What to do:
Among the entries that follow, the required portion opens with the line containing "Gene products: Nfix" and closes with the line containing "Binding factor Regulation". Give that portion again exactly, and nothing else.

(Records contained in a dataset)

#####

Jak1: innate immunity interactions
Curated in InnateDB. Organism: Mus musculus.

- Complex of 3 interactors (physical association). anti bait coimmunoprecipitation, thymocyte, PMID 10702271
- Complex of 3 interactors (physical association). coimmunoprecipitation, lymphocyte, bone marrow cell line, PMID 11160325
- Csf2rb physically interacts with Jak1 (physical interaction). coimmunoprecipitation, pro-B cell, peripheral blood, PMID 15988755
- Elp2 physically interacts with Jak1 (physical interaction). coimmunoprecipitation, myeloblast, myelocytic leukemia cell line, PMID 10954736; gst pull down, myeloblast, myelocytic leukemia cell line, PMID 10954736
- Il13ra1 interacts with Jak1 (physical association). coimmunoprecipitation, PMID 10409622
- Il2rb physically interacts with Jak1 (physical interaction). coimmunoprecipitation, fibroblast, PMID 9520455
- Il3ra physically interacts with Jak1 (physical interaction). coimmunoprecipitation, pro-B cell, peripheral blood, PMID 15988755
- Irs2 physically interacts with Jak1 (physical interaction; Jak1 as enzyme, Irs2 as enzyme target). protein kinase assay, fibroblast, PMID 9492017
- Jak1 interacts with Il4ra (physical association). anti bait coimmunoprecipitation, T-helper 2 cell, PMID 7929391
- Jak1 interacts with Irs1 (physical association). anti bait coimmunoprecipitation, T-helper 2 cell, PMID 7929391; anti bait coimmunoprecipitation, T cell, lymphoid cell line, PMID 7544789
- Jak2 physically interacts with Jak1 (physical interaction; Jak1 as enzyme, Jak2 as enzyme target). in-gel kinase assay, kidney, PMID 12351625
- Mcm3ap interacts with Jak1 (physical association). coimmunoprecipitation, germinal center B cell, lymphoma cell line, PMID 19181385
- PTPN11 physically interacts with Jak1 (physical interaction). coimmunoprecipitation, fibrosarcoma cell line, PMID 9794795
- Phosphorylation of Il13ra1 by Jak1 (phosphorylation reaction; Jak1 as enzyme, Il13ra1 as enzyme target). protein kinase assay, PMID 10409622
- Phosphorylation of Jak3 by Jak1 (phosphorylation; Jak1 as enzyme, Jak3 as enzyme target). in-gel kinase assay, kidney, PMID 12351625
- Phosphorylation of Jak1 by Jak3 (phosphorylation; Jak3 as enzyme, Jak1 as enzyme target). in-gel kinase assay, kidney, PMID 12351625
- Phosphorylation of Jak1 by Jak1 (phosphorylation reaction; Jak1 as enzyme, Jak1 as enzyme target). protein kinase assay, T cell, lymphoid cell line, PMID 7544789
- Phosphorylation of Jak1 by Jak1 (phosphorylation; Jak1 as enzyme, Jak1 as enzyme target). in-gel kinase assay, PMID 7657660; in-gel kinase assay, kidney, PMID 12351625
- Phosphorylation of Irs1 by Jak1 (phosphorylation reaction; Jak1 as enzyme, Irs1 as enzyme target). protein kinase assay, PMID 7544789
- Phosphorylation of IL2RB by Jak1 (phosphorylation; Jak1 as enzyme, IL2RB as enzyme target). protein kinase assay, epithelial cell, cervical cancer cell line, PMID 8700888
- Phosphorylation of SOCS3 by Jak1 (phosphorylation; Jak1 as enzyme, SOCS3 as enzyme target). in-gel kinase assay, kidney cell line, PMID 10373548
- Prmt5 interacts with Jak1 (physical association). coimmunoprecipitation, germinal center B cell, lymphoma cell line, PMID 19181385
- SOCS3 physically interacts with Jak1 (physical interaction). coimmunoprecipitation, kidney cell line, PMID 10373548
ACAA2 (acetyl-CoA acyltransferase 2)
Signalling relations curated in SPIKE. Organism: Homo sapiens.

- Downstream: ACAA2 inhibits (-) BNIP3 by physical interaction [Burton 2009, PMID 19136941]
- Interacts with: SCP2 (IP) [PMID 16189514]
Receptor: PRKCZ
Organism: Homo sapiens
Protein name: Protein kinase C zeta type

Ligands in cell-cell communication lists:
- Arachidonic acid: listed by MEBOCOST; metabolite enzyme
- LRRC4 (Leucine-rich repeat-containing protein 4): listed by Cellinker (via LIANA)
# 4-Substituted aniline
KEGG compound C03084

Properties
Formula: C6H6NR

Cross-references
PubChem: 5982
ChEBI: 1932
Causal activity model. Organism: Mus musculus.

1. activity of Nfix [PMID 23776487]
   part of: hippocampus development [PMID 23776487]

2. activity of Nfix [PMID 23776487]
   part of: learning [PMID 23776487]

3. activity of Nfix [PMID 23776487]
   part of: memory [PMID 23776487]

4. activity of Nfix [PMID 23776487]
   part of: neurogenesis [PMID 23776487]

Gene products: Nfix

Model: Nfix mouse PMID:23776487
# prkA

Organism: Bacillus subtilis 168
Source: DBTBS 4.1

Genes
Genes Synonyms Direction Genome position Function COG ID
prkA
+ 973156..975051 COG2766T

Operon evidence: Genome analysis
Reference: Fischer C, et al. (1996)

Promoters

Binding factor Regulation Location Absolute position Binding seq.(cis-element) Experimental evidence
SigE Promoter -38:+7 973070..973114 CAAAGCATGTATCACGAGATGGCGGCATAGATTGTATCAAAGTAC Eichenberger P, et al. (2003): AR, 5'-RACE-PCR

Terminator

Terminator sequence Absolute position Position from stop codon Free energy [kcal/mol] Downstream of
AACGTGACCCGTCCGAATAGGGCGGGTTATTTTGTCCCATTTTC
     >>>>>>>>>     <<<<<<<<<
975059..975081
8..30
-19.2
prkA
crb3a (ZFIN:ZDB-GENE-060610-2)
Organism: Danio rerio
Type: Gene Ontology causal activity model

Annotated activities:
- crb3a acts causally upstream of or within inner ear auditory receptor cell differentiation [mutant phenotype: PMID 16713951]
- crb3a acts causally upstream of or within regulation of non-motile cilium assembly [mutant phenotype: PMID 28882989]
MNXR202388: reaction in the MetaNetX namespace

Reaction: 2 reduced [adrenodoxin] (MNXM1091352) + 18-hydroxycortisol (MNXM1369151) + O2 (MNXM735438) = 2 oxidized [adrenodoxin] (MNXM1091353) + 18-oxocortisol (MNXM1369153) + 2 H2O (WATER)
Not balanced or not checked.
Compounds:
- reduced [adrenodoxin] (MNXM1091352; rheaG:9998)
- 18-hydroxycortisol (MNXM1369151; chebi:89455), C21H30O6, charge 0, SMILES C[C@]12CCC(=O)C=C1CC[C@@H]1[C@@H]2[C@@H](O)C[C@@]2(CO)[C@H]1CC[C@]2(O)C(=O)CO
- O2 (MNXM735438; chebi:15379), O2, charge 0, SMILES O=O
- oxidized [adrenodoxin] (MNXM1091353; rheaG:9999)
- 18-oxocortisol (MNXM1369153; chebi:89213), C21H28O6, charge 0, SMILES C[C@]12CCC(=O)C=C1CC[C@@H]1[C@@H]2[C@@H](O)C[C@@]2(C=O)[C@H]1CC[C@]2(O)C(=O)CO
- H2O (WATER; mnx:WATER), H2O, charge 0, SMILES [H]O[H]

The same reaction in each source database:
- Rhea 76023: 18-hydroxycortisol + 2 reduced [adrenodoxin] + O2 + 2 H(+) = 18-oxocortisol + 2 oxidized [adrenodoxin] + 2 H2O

#####

Response to the exercise:
Gene products: Nfix

Model: Nfix mouse PMID:23776487
# prkA

Organism: Bacillus subtilis 168
Source: DBTBS 4.1

Genes
Genes Synonyms Direction Genome position Function COG ID
prkA
+ 973156..975051 COG2766T

Operon evidence: Genome analysis
Reference: Fischer C, et al. (1996)

Promoters

Binding factor Regulation Location Absolute position Binding seq.(cis-element) Experimental evidence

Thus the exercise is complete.